* _DATASET EXCERPTS_:

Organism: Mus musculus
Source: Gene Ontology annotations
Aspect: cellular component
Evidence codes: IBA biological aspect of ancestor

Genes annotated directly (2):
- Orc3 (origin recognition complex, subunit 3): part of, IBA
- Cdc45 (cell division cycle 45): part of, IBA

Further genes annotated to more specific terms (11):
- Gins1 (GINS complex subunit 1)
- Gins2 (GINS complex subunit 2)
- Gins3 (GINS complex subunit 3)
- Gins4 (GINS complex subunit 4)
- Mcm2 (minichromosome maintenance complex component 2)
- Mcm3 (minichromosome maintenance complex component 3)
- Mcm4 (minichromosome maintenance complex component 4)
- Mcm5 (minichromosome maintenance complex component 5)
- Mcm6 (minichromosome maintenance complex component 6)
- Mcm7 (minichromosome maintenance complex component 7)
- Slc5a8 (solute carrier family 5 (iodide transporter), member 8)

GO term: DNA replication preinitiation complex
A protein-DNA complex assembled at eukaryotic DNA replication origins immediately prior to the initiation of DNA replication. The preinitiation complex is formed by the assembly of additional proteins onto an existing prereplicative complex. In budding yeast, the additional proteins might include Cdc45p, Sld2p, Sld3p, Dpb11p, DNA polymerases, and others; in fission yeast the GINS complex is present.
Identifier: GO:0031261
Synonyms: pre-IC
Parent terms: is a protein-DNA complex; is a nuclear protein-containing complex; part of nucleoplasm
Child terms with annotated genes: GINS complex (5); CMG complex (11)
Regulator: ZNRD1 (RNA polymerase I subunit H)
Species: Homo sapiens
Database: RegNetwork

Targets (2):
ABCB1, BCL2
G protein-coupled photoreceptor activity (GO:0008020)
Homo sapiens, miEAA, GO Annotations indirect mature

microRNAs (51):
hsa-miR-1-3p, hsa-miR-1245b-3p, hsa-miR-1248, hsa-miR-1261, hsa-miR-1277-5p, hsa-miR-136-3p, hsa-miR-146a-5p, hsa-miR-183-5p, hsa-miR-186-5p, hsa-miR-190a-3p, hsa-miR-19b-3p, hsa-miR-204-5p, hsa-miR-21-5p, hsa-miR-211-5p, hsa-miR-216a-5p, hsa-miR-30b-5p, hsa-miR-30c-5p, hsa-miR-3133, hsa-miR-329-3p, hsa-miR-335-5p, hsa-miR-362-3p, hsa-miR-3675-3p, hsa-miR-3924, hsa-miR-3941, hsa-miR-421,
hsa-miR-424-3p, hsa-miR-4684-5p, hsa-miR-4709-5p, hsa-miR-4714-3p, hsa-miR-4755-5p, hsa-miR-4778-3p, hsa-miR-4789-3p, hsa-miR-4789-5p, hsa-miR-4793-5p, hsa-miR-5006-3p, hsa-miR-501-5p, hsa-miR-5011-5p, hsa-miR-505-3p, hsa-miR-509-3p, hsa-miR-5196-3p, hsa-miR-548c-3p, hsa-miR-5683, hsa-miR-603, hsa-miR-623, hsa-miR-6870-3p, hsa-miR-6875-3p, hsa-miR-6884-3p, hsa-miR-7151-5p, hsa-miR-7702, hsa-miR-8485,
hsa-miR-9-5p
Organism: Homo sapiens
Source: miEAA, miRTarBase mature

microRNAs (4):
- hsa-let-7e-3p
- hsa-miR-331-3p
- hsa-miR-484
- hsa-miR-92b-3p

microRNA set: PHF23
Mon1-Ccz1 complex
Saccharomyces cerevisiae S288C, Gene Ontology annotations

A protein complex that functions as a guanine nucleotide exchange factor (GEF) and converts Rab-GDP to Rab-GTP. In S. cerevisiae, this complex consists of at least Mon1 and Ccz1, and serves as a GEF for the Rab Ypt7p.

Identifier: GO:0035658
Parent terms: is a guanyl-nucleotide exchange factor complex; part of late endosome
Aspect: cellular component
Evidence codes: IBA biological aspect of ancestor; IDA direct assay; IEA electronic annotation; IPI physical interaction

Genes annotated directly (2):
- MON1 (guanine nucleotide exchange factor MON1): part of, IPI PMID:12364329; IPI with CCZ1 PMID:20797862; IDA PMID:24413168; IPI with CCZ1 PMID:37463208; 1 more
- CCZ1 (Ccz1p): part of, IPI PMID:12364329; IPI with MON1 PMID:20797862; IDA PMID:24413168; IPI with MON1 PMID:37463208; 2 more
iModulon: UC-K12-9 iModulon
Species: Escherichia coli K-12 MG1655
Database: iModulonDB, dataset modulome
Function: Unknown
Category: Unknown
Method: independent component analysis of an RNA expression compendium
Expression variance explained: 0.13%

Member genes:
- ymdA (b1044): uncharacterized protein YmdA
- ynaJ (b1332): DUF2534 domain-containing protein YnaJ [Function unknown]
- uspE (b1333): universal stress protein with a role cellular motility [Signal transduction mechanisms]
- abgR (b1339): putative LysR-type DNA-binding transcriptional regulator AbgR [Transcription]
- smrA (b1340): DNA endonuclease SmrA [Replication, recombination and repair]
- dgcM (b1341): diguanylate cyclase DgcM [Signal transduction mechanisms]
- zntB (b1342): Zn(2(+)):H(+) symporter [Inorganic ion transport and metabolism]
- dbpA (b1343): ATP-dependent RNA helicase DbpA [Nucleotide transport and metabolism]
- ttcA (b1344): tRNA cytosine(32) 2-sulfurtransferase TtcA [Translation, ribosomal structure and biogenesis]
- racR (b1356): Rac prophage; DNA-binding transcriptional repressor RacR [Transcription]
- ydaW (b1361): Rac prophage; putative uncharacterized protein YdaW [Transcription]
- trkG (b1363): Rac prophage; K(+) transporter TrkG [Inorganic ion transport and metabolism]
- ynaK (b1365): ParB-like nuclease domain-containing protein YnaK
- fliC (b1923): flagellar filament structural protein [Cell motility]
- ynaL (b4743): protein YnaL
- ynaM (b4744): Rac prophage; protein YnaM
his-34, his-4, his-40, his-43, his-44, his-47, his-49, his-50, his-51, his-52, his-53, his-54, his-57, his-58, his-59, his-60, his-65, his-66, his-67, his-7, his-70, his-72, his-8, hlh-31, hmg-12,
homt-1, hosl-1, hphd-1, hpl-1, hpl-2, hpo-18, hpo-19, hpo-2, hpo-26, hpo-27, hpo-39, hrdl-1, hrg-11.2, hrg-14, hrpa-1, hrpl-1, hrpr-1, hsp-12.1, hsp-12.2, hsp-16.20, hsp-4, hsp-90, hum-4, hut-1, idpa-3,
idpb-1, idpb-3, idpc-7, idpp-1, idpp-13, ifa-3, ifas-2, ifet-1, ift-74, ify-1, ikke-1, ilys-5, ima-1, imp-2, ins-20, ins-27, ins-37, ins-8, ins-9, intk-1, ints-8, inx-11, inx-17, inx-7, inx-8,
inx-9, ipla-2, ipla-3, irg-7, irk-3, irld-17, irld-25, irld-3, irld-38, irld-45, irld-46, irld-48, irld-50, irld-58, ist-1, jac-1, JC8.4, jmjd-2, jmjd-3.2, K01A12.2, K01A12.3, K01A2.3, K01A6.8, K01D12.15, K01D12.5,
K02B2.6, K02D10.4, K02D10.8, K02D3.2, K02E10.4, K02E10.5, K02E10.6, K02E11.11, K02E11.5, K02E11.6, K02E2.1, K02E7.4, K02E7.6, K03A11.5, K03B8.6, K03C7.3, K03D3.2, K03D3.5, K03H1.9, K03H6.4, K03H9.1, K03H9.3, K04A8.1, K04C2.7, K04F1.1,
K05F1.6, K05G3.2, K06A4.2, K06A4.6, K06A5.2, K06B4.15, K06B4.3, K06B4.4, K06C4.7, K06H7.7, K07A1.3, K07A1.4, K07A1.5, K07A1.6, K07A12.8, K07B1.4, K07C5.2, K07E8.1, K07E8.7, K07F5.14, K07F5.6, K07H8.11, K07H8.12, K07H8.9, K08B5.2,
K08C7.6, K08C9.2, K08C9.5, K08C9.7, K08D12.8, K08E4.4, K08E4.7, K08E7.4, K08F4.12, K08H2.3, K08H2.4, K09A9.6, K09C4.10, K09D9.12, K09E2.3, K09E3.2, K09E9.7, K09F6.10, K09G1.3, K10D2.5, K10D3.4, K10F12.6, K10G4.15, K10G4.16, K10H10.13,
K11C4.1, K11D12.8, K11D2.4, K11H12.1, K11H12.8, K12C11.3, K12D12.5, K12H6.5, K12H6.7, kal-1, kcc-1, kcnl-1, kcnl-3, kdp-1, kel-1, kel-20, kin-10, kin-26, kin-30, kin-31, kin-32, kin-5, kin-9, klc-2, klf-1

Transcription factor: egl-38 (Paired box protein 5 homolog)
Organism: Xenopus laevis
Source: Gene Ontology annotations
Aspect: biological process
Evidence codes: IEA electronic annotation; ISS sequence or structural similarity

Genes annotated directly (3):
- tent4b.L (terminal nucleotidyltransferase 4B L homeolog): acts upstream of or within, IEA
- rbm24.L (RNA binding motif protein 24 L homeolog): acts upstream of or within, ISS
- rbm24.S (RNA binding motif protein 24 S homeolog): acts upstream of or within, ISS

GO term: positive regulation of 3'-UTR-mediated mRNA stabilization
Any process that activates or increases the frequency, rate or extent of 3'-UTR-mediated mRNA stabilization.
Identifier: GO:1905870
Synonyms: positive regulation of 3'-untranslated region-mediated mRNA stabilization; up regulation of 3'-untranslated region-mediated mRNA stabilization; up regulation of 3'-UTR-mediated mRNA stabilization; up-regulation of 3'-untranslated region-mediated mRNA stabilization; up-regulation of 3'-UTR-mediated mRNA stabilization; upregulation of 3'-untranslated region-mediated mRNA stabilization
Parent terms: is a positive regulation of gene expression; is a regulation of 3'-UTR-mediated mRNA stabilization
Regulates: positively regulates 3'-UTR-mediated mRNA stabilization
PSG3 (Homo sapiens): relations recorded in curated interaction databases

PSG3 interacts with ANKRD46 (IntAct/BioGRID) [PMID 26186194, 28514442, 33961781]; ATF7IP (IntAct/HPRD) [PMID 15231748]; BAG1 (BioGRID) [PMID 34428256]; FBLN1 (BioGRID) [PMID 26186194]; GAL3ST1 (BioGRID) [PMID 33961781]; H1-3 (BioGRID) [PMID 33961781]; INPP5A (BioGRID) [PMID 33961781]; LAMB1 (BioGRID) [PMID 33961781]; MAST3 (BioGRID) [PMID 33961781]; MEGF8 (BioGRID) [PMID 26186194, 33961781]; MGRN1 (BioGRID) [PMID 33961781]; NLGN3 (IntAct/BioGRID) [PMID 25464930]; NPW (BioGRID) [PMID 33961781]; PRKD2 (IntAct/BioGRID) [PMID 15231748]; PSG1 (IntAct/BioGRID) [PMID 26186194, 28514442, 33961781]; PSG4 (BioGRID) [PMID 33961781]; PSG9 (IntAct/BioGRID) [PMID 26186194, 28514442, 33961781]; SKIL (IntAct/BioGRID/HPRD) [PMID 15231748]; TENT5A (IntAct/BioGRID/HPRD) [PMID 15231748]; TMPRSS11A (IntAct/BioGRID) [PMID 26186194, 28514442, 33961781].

--

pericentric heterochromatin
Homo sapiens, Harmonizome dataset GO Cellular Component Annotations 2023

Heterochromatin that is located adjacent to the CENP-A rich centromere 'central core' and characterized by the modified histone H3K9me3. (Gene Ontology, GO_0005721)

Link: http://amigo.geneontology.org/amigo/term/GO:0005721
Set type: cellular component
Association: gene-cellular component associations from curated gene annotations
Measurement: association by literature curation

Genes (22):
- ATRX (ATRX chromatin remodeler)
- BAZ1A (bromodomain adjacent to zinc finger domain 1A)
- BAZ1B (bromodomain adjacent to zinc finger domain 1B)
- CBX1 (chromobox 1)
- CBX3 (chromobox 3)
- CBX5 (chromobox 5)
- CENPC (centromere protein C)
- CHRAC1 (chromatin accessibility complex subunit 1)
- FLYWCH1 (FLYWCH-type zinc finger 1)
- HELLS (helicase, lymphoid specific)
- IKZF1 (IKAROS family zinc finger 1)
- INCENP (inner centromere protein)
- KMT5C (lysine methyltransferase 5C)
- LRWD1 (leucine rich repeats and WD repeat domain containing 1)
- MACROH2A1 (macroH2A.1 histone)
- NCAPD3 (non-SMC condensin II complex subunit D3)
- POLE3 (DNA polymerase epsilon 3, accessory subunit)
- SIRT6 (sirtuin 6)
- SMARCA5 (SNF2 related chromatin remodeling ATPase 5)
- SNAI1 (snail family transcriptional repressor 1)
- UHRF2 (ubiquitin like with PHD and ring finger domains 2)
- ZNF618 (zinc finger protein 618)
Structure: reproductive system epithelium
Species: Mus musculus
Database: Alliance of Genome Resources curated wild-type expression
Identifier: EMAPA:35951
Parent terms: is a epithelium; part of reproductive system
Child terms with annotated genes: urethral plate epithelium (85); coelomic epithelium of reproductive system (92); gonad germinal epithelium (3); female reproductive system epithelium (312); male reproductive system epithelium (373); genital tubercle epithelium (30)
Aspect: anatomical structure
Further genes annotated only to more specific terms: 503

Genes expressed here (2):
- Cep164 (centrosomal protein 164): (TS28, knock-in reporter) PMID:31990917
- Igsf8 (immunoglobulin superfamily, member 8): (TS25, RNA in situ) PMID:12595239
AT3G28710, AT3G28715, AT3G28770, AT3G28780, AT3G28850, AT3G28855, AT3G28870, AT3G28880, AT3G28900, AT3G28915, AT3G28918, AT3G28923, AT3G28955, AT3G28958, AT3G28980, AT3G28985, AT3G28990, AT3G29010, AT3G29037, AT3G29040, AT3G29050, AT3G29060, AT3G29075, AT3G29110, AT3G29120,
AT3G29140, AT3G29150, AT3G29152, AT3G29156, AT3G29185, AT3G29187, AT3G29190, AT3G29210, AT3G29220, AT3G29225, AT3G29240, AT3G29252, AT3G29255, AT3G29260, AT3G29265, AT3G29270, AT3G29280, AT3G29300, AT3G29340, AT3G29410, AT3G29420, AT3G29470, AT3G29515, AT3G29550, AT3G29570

* _ABOUT THIS EXERCISE_: Exactly how many lines in the data above hold "zinc"? State that number only.

* _SOLUTION TO THIS TASK_: 5